TASK OBJECTIVE.
The required output consists solely of the lines from the top of the listing through the line containing "Set type: biological process", transcribed exactly.

RECORDS.
************
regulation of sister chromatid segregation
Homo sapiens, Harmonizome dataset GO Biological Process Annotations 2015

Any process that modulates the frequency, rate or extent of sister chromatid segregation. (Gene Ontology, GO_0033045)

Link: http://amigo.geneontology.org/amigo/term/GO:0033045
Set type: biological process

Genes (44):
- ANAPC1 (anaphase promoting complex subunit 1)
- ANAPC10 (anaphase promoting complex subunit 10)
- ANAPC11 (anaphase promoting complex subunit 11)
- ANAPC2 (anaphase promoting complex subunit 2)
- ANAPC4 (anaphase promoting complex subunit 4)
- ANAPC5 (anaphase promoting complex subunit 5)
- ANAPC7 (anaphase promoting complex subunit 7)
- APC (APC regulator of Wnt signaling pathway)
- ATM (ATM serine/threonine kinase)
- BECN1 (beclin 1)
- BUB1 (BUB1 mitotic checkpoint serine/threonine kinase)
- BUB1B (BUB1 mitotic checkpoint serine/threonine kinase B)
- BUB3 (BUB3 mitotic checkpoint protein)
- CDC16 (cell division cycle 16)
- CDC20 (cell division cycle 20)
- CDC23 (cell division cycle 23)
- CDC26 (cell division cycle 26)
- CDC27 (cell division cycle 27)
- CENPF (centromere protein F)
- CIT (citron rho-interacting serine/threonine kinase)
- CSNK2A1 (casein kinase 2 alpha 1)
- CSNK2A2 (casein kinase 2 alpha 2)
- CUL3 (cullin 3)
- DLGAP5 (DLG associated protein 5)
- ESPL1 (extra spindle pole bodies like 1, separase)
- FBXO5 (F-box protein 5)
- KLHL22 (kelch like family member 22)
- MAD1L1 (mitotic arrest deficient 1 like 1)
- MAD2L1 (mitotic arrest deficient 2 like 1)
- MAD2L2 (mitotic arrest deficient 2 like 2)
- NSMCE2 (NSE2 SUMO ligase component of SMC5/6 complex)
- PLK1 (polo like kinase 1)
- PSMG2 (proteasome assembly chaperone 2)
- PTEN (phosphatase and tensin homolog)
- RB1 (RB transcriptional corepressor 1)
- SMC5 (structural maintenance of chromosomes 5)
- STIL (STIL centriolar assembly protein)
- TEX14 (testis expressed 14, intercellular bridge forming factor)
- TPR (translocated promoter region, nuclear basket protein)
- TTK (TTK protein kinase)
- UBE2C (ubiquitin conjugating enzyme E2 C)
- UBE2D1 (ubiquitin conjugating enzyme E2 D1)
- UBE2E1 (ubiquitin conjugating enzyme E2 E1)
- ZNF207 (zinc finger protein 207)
************
WRITTEN REPLY.
regulation of sister chromatid segregation
Homo sapiens, Harmonizome dataset GO Biological Process Annotations 2015

Any process that modulates the frequency, rate or extent of sister chromatid segregation. (Gene Ontology, GO_0033045)

Link: http://amigo.geneontology.org/amigo/term/GO:0033045
Set type: biological process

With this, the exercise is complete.